(Data records)
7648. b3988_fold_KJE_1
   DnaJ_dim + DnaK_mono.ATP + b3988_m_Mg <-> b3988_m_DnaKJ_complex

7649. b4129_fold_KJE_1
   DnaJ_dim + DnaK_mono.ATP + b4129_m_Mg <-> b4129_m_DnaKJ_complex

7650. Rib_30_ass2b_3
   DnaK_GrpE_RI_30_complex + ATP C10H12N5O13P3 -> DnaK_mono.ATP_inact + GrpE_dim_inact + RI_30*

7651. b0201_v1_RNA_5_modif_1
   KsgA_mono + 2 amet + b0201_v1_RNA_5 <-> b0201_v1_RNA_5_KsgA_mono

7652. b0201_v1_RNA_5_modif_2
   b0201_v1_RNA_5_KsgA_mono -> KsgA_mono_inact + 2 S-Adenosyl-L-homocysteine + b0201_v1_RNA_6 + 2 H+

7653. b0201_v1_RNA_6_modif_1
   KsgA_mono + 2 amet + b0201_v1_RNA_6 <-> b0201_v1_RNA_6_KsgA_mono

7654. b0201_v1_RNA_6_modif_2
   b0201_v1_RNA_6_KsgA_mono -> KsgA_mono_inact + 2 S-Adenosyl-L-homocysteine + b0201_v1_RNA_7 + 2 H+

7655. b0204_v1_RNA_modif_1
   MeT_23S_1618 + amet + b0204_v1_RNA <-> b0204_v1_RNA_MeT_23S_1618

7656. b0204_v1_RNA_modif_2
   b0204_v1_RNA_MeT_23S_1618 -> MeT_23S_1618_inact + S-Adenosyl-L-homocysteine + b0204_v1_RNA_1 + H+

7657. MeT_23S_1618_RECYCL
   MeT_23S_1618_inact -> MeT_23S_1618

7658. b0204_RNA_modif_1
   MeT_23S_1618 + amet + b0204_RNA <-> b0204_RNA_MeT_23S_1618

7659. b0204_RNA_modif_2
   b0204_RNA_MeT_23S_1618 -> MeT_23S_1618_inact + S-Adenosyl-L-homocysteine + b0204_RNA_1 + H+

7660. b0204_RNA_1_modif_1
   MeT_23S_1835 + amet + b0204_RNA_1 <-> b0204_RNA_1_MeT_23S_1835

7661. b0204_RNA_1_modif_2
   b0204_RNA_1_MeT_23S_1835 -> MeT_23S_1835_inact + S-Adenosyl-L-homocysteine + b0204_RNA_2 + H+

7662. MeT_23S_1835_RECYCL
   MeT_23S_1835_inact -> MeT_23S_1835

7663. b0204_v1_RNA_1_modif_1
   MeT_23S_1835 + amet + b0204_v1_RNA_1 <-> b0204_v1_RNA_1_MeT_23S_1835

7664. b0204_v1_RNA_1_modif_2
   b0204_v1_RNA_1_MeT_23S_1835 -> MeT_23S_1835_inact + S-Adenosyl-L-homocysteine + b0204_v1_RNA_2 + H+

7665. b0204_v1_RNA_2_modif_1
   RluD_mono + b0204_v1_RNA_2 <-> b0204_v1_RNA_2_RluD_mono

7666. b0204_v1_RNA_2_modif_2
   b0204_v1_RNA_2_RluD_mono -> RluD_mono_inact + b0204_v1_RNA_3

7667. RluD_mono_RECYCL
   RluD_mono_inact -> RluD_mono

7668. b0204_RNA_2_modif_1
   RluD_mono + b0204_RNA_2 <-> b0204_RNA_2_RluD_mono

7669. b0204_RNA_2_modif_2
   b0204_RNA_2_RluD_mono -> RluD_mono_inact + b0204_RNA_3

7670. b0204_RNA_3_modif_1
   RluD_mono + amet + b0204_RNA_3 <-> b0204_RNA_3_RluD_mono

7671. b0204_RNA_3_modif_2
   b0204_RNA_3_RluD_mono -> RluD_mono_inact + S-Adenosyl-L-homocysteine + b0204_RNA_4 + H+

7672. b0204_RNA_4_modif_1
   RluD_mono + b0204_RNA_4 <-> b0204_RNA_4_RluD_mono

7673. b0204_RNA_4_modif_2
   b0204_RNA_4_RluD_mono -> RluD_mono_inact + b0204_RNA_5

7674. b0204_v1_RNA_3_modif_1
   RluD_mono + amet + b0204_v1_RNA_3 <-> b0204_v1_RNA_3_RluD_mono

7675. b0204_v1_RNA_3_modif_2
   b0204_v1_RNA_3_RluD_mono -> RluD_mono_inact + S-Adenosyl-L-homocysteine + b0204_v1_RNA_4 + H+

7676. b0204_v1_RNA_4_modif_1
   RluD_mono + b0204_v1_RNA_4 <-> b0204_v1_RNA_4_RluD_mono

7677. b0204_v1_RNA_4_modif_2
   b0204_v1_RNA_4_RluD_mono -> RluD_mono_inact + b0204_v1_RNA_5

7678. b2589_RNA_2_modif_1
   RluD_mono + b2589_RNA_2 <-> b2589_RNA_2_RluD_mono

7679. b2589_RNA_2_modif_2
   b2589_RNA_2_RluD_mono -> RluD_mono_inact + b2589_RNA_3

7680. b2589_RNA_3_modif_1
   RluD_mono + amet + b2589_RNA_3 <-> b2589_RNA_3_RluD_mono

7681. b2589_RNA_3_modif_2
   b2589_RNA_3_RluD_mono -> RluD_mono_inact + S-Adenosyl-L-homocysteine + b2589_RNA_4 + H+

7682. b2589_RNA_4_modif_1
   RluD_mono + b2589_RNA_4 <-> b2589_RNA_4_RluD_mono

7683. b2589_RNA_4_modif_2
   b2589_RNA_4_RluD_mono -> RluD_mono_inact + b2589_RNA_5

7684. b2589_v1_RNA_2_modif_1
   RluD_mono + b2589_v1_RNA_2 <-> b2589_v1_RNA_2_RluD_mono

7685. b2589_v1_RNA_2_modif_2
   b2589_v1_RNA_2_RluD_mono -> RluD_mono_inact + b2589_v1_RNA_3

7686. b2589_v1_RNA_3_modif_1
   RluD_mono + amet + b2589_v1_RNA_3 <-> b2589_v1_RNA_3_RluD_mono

TASK INSTRUCTIONS: All that should appear in the response is the run of lines from the first line of the entries through the line containing "7657. MeT_23S_1618_RECYCL", copied exactly.

TASK OUTPUT:
7648. b3988_fold_KJE_1
   DnaJ_dim + DnaK_mono.ATP + b3988_m_Mg <-> b3988_m_DnaKJ_complex

7649. b4129_fold_KJE_1
   DnaJ_dim + DnaK_mono.ATP + b4129_m_Mg <-> b4129_m_DnaKJ_complex

7650. Rib_30_ass2b_3
   DnaK_GrpE_RI_30_complex + ATP C10H12N5O13P3 -> DnaK_mono.ATP_inact + GrpE_dim_inact + RI_30*

7651. b0201_v1_RNA_5_modif_1
   KsgA_mono + 2 amet + b0201_v1_RNA_5 <-> b0201_v1_RNA_5_KsgA_mono

7652. b0201_v1_RNA_5_modif_2
   b0201_v1_RNA_5_KsgA_mono -> KsgA_mono_inact + 2 S-Adenosyl-L-homocysteine + b0201_v1_RNA_6 + 2 H+

7653. b0201_v1_RNA_6_modif_1
   KsgA_mono + 2 amet + b0201_v1_RNA_6 <-> b0201_v1_RNA_6_KsgA_mono

7654. b0201_v1_RNA_6_modif_2
   b0201_v1_RNA_6_KsgA_mono -> KsgA_mono_inact + 2 S-Adenosyl-L-homocysteine + b0201_v1_RNA_7 + 2 H+

7655. b0204_v1_RNA_modif_1
   MeT_23S_1618 + amet + b0204_v1_RNA <-> b0204_v1_RNA_MeT_23S_1618

7656. b0204_v1_RNA_modif_2
   b0204_v1_RNA_MeT_23S_1618 -> MeT_23S_1618_inact + S-Adenosyl-L-homocysteine + b0204_v1_RNA_1 + H+

7657. MeT_23S_1618_RECYCL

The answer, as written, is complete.